# Cardiolipin Biosynthesis CL(10:0/12:0/i-19:0/a-25:0) (SMP0176925, PW178617)

Organism: Homo sapiens
Category: Metabolite Pathway / Metabolic

## Summary
Cardiolipin (CL) is an important component of the inner mitochondrial membrane where it constitutes about 20% of the total lipid composition. It is essential for the optimal function of numerous enzymes that are involved in mitochondrial energy metabolism (Wikipedia). Cardiolipin biosynthesis occurs mainly in the mitochondria, but there also exists an alternative synthesis route for CDP-diacylglycerol that takes place in the endoplasmic reticulum. This second route may supplement this pathway. All membrane-localized enzymes are coloured dark green in the image. First, dihydroxyacetone phosphate (or glycerone phosphate) from glycolysis is used by the cytosolic enzyme glycerol-3-phosphate dehydrogenase [NAD(+)] to synthesize sn-glycerol 3-phosphate. Second, the mitochondrial outer membrane enzyme glycerol-3-phosphate acyltransferase esterifies an acyl-group to the sn-1 position of sn-glycerol 3-phosphate to form 1-acyl-sn-glycerol 3-phosphate (lysophosphatidic acid or LPA). Third, the enzyme 1-acyl-sn-glycerol-3-phosphate acyltransferase converts LPA into phosphatidic acid (PA or 1,2-diacyl-sn-glycerol 3-phosphate) by esterifying an acyl-group to the sn-2 position of the glycerol backbone. PA is then transferred to the inner mitochondrial membrane to continue cardiolipin synthesis. Fourth, magnesium-dependent phosphatidate cytidylyltransferase catalyzes the conversion of PA into CDP-diacylglycerol. Fifth, CDP-diacylglycerol--glycerol-3-phosphate 3-phosphatidyltransferase synthesizes phosphatidylglycerophosphate (PGP). Sixth, phosphatidylglycerophosphatase and protein-tyrosine phosphatase dephosphorylates PGP to form phosphatidylglycerol (PG). Last, cardiolipin synthase catalyzes the synthesis of cardiolipin by transferring a phosphatidyl group from a second CDP-diacylglycerol to PG. It requires a divalent metal cation cofactor.

## Proteins
Glycerol-3-phosphate dehydrogenase [NAD(+)], cytoplasmic (GPD1, P21695); 1-Acyl-sn-glycerol-3-phosphate acyltransferase epsilon (AGPAT5, Q9NUQ2); Phosphatidate cytidylyltransferase 2 (CDS2, O95674); CDP-diacylglycerol--glycerol-3-phosphate 3-phosphatidyltransferase, mitochondrial (PGS1, Q32NB8); Phosphatidylglycerophosphatase and protein-tyrosine phosphatase 1 (PTPMT1, Q8WUK0); Cardiolipin synthase (CRLS1, Q9UJA2); Glycerol-3-phosphate acyltransferase

## Genes in the diagram
GPAM

## Metabolites
CDP-DG(10:0/12:0); CDP-DG(i-19:0/a-25:0); Coenzyme A; Cytidine monophosphate; Cytidine triphosphate; Decanoyl-CoA; Dihydroxyacetone phosphate; Glycerol 3-phosphate; Hydrogen Ion; Lauroyl-CoA; LysoPA(10:0/0:0); NAD; NADH; PA(10:0/12:0); PG(16:0/16:0); PGP(10:0/12:0); Phosphate; Pyrophosphate; Water

## Reactions among these elements
1. Dihydroxyacetone phosphate + NADH => Glycerol 3-phosphate + NAD; enzyme: Glycerol-3-phosphate dehydrogenase [NAD(+)], cytoplasmic (GPD1)
2. Decanoyl-CoA + Glycerol 3-phosphate => Coenzyme A + LysoPA(10:0/0:0); enzyme: Glycerol-3-phosphate acyltransferase (GPAM), glycerol-3-phosphate acyltransferase
3. LysoPA(10:0/0:0) + Lauroyl-CoA => Coenzyme A + PA(10:0/12:0); enzyme: 1-Acyl-sn-glycerol-3-phosphate acyltransferase epsilon

## References
PMID 16678169, PMID 21173190, PMID 22409430, PMID 18238778, PMID 16460752, PMID 24549054, PMID 7772607, PMID 14702039, PMID 17974005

DIRECTIONS
Check each line of the material for the word "GPAM". Copy the ones that have it.

TASK SOLUTION
GPAM
2. Decanoyl-CoA + Glycerol 3-phosphate => Coenzyme A + LysoPA(10:0/0:0); enzyme: Glycerol-3-phosphate acyltransferase (GPAM), glycerol-3-phosphate acyltransferase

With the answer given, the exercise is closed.